ethofumesate
Homo sapiens, Comparative Toxicogenomics Database, MeSH C412911

Ethofumesate results in decreased activity of protein:
- CYP2C19 (PMID 34147487)
MNXR200457: reaction in the MetaNetX namespace

Reaction: dTDP-beta-L-rhamnose + alpha-D-Glc-PP-Und = dTDP + beta-L-Rha-(1->4)-alpha-D-Glc-PP-Und + H(+)
Mass and charge balanced.
Compounds:
- dTDP-beta-L-rhamnose (MNXM1106112; chebi:57510), C16H24N2O15P2, charge -2, SMILES CC1=CN([C@H]2C[C@H](O)[C@@H](COP(=O)([O-])OP(=O)([O-])O[C@H]3O[C@@H](C)[C@H](O)[C@@H](O)[C@H]3O)O2)C(=O)NC1=O
- alpha-D-Glc-PP-Und (MNXM13279; metacycM:CPD-12773), C61H100O12P2, charge -2, SMILES C/C=C(/C)CC/C=C(/C)CC/C=C(/C)CC/C=C(/C)CC/C=C(/C)CC/C=C(/C)CC/C=C(/C)CC/C=C(/C)CC/C=C(\C)CC/C=C(\C)CC/C=C(\C)COP(=O)([O-])OP(=O)([O-])O[C@H]1O[C@H](CO)[C@@H](O)[C@H](O)[C@H]1O
- dTDP (MNXM152; chebi:58369), C10H13N2O11P2, charge -3, SMILES CC1=CN([C@H]2C[C@H](O)[C@@H](COP(=O)([O-])OP(=O)([O-])[O-])O2)C(=O)NC1=O
- beta-L-Rha-(1->4)-alpha-D-Glc-PP-Und (MNXM1560102; metacycM:CPD-26534), C67H110O16P2, charge -2, SMILES C/C=C(/C)CC/C=C(/C)CC/C=C(/C)CC/C=C(/C)CC/C=C(/C)CC/C=C(/C)CC/C=C(/C)CC/C=C(/C)CC/C=C(\C)CC/C=C(\C)CC/C=C(\C)COP(=O)([O-])OP(=O)([O-])O[C@H]1O[C@H](CO)[C@@H](O[C@H]2O[C@@H](C)[C@H](O)[C@@H](O)[C@H]2O)[C@H](O)[C@H]1O
- H(+) (MNXM1; mnx:PROTON), H, charge 1, SMILES [H+]
EC numbers: 2.4.1

The same reaction in each source database:
- MetaCyc RXN-23994: dTDP-beta-L-rhamnose + alpha-D-Glc-PP-Und => beta-L-Rha-(1->4)-alpha-D-Glc-PP-Und + dTDP + H+
RIP Kinase-Mediated Necrosis as an Alternative Mechanism of Photoreceptor Death
RIP Kinase-Mediated Necrosis as an Alternative Mechanism of Photoreceptor Death. Yusuke Murakami, et al. Oncotarget. 2011 Jun;2(6):497-509. PMC3248194, Figure 2

The extrinsic pathway is initiated by biding of death ligands such as TNF-α and Fas ligand to their cell-surface death receptors such as TNFR and Fas. The death domains of these receptors recruit adaptor molecules like FADD and caspase-8, which leads to the activation of caspase-8. Activated caspase-8 cleaves the effector caspases such as caspase-3, thereby activating them and inducing apoptosis. The extrinsic pathway interacts with the intrinsic pathway via caspse-8-mediated cleavage of Bid. The intrinsic pathway is initiated by release of mitochondrial intermembrane proteins such as cytochrome c and Smac/Diablo into the cytosol. Released cytochrome c forms an apoptosome with Apaf-1 and caspase-9, which leads to caspase-9 activation. Smac/Diablo enhances caspase activation through the neutralization of IAP proteins.
Enoylpimeloyl-ACP-methyl-esters (cpd27021) in ModelSEED biochemistry

formula C22H36N3O11PR2S, charge 0; SMILES *[NH2+][C@@H](COP(=O)([O-])OCC(C)(C)[C@@H](O)C(=O)NCCC(=O)NCCSC(=O)/C=C/CCCC(=O)OC)C(*)=O

Synonyms: a (2E)-enoylpimeloyl-[acp] methyl ester; an enoylpimeloyl-[acp] methyl ester; an enoylpimeloyl-[acyl-carrier protein] methyl ester; an enoylpimelyl-[acp] methyl ester; an enoylpimelyl-[acyl-carrier protein] methyl ester

MetaCyc Enoylpimeloyl-ACP-methyl-esters

Formed in:
- 3-hydroxypimeloyl-ACP-methyl-esters <=> H2O + Enoylpimeloyl-ACP-methyl-esters (rxn21862, EC 4.2.1.59)
- NAD + Pimelyl-[acyl-carrier protein] methyl ester <=> NADH + H+ + Enoylpimeloyl-ACP-methyl-esters (rxn45550)
Consumed in:
- NADPH + H+ + Enoylpimeloyl-ACP-methyl-esters <=> NADP + Pimelyl-[acyl-carrier protein] methyl ester (rxn21863, EC 1.3.1.10)
# uvrB

Organism: Escherichia coli K-12 MG1655
Source: RegulonDB 14.5
Location: 813526-815547, forward strand
Promoter sequences: the transcription start is the capital letter

Genes in order:
1. uvrB (b0779): UvrABC excision nuclease subunit B

Transcription units:
- uvrB, from promoter uvrBp1 (sigma70), start -33 from uvrB, sequence actgtttttttatccagtataatttgttggcataattaagtacgacgagtaaaattacatAcctgcccgcccaactccttc; repressed by LexA. Strong evidence, PMID 6280873, 29967594.
- uvrB, from promoter uvrBp3 (sigma70), start -374 from uvrB, sequence aggggctggagacagttatccactattcctgtggataaccatgtgtattagagttagaaaAcacgaggcaagcgagagaat; repressed by DnaA-ATP, LexA. Strong evidence, PMID 6280873, 29967594.
- uvrB, from promoter uvrBp2 (sigma70), start -64 from uvrB, sequence ttacgctgtatcagaaatattatggtgatgaactgtttttttatccagtataatttgttgGcataattaagtacgacgagt; repressed by LexA, DnaA-ATP. Strong evidence, PMID 6280873, 6802798, 29967594.
valclavam, (-)-2-(2-hydroxyethyl)clavam biosynthetic gene cluster from Streptomyces antibioticus (MIBiG BGC0001151)

Organism: Streptomyces antibioticus (NCBI taxon 1890)
Biosynthetic class: other, non-nrp beta-lactam
Locus: JN705801.1, positions 15432-35367. Evidence linking the locus to the compound: Knock-out studies
Annotation: completeness unknown, quality questionable.

Compounds
- valclavam: C14H23N3O6, 329.1587 Da; SMILES CC(C)[C@@H](C(=O)NC(C(C[C@H]1CN2[C@@H](O1)CC2=O)O)C(=O)O)N; bioactivity: antibacterial, antifungal, inhibitor; database ids pubchem:126919, pubchem:441132
- (-)-2-(2-hydroxyethyl)clavam: C7H11NO3, 157.0739 Da; SMILES OCC[C@H]1CN2[C@H](CC2=O)O1; bioactivity: antibacterial, antifungal; database ids npatlas:NPA01279

Genes, in cluster order
- psr (AFH74309.1; 843 aa, + strand): SanG. predicted role: regulatory
- atr (AFH74310.1; 467 aa, + strand): 4-aminobutyrate aminotransferase. predicted role: biosynthetic, additional; domain order Aminotran_3
- akr (AFH74311.1; 340 aa, + strand): Cvm1-like aldo/keto reductase. predicted role: biosynthetic, additional
- hmt (AFH74312.1; 416 aa, - strand): OrfA-like hydroxymethyltransferase
- ceaS3 (AFH74297.1; 571 aa, + strand): carboxyethylarginine synthase 3. predicted role: biosynthetic, additional; domains TPP_enzyme_N, TPP_enzyme_C
- bls3 (AFH74298.1; 507 aa, + strand): beta-lactam synthetase 3. predicted role: biosynthetic; domains GATase_7, BLS, Asn_synthase
- pah3 (AFH74299.1; 320 aa, + strand): proclavaminate amidinohydrolase 3
- cas3 (AFH74300.1; 324 aa, + strand): clavaminate synthase 3. predicted role: biosynthetic; domains CAS, TauD
- oat3 (AFH74301.1; 394 aa, + strand): ornithine acetyltransferase 3. predicted role: biosynthetic, additional
- oxr (AFH74302.1; 214 aa, - strand): oxidoreductase. predicted role: biosynthetic, additional; domains PF00881
- trn (AFH74303.1; 405 aa, - strand): major facilitator superfamily MFS_1 protein. predicted role: transport
- lig (AFH74304.1; 422 aa, - strand): ligase. predicted role: biosynthetic, additional; domains ATP-grasp_3, Dala_Dala_lig_C
- pah4 (AFH74305.1; 304 aa, - strand): proclavaminate amidinohydrolase 4
- ctr (AFH74306.1; 456 aa, - strand): transcriptional regulator. predicted role: other

References: PMID 22435762
Relations of Homo sapiens LIPH in Comparative Toxicogenomics Database, through Pathway Commons
Pathway Commons computed the links between genes from records about chemicals. Many just mean that two genes share a chemical or a treatment in the cited papers.

LIPH has its expression controlled by EGF [PMID 24758408]; NOG [PMID 27188386]; TGFB1 [PMID 30165855].
LIPH is affected by 17beta-estradiol [PMID 21185374, 24758408, 28711546, 30165855, 31614463, 32145629]; 2,3,7,8-tetrachlorodibenzodioxine [PMID 20106945, 21632981]; 2-deoxy-D-glucose [PMID 33770205]; 5-fluorouracil [PMID 16709241]; Arsenic [PMID 25304211]; BKM120 [PMID 36139627]; CGP 52608 [PMID 28238834]; Glyphosate [PMID 28711546]; Lactic Acid [PMID 30851411]; N(alpha)-methyl-L-tryptophan [PMID 31054353]; N-Nitrosopyrrolidine [PMID 32234424]; S-(1,2-dichlorovinyl)-L-cysteine [PMID 35811015]; aflatoxin B1 [PMID 27153756]; aristolochic acid A [PMID 33212167]; benzo[a]pyrene [PMID 21632981, 21871943]; bisphenol A [PMID 28711546, 30816183, 32145629, 32528016]; bleomycin A2 [PMID 33770205]; butanal [PMID 26079696]; cadmium dichloride [PMID 19031917, 33770205]; cobalt dichloride [PMID 22941251]; cyclosporin A [PMID 27989131]; dorsomorphin [PMID 27188386]; hydrogen peroxide [PMID 20044591]; hydroxyurea [PMID 33770205]; nickel atom [PMID 24768652, 25583101].
LIPH is affected by nickel sulfate [PMID 22714537]; paracetamol [PMID 22230336, 26690555]; phenylmercury acetate [PMID 27188386]; propanal [PMID 26079696]; quercetin [PMID 21632981]; raloxifene hydrochloride [PMID 21185374]; silicon dioxide [PMID 23806026]; sodium arsenite [PMID 22714537]; sotorasib [PMID 36139627]; trametinib [PMID 36139627]; urethane [PMID 28818685]; valproic acid [PMID 28001369].
LIPH is in a complex with RORA.
Pathway: oxidative phosphorylation
Organism: Raphanus sativus (Radish) (Raphanus raphanistrum var. sativus)

Class: Energy metabolism

Member: Cytochrome c oxidase subunit 1, gene COX1, UniProt P60621, EC 7.1.1.9
  4 Fe(II)-[cytochrome c] + O2 + 8 H(+)(in) => 4 Fe(III)-[cytochrome c] + 2 H2O + 4 H(+)(out) [RHEA:11436]
  Cofactors: heme, Cu cation
  Location: Mitochondrion inner membrane; Multi-pass membrane protein
  Evidence for the pathway: by similarity
A compound

## Properties
- Formula: C6H13O9P
- Exact mass: 260.0297
- Mol weight: 260.14

## Reactions
- UTP + this compound <=> Diphosphate + UDP-alpha-D-galactose (R00502, EC 2.7.7.10, 2.7.7.64)
- UDP-glucose + this compound <=> D-Glucose 1-phosphate + UDP-alpha-D-galactose (R00955, EC 2.7.7.12)
- ATP + alpha-D-Galactose <=> ADP + this compound (R01092, EC 2.7.1.6)
- dTTP + this compound <=> Diphosphate + dTDP-galactose (R02329, EC 2.7.7.32)
- Lacto-N-biose + Orthophosphate <=> this compound + N-Acetyl-D-glucosamine (R05326, EC 2.4.1.211)
- Lacto-N-biose + Orthophosphate <=> this compound + N-Acetyl-D-glucosamine (R06057, EC 2.4.1.211)
- beta-D-Galactosyl-(1->4)-L-rhamnose + Orthophosphate <=> L-Rhamnose + this compound (R09632, EC 2.4.1.247)
- this compound + H2O <=> D-Galactose + Orthophosphate (R10622, EC 3.1.3.94)

## Pathways
- Galactose metabolism (map00052)
- Amino sugar and nucleotide sugar metabolism (map00520)
- Metabolic pathways (map01100)
- Biosynthesis of nucleotide sugars (map01250)

## Modules
- UDP-Gal biosynthesis, Gal => UDP-Gal (M00554)
- Galactose degradation, Leloir pathway, galactose => alpha-D-glucose-1P (M00632)

This compound is alpha-D-Galactose 1-phosphate.
KEGG compound C00446
Also called: alpha-D-Galactopyranose 1-phosphate

## Cross-references
- CAS: 2255-14-3
- PubChem: 3734
- ChEBI: 17973
- KNApSAcK: C00007391
- PDB-CCD: GL1[PDBj]
- J-GLOBAL: J92.787B
FA/BRCA DNA damage response pathway
Pathophysiology and Management of Inherited Bone Marrow Failure Syndromes. Akiko Shimamura, et al. Blood Rev. ;24(3):101-122. PMC3733544, F7

FA/BRCA DNA damage response pathway. Following DNA damage, the proteins represented by A, B, C, E, F, G, L, and M form the core complex, which is required for ubiquitination of the I and D2 proteins, which are in turn required for the downstream complex of D2-ubi, I-ubi, and D1/BRCA2, N/PALB2, BRCA1, and J/BACH1/BRIP1 to form foci for DNA repair. Only BRCA1 is not yet known to be a Fanconi gene.

Automatic matches of the figure's words to Homo sapiens gene names (unchecked): BRIP1, BRCA1, BRCA2, PALB2, UBE2T, USP1
MNXR163576: 9beta-pimara7,15-diene,[reduced NADPH---hemoprotein reductase]:oxygen oxidoreductase (9beta-pimara-7,15-diene-3beta-ol forming)

Reaction: 9beta-pimara-7,15-diene + [Reduced NADPH---hemoprotein reductase] + O2 = [Oxidized NADPH---hemoprotein reductase] + 9beta-pimara-7,15-diene-3beta-ol + H2O
Not balanced or not checked.
EC numbers: 1.14.14.68 (syn-pimaradiene 3-monooxygenase)

The same reaction in each source database:
- KEGG R11980 (9beta-pimara7,15-diene,[reduced NADPH---hemoprotein reductase]:oxygen oxidoreductase (9beta-pimara-7,15-diene-3beta-ol forming)): 9beta-Pimara-7,15-diene + [Reduced NADPH---hemoprotein reductase] + Oxygen <=> 9beta-Pimara-7,15-diene-3beta-ol + [Oxidized NADPH---hemoprotein reductase] + H2O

——

WORK ORDER:
Compute the number of lines in the records that contain the string "with", and return that number alone.

WRITTEN ANSWER:
2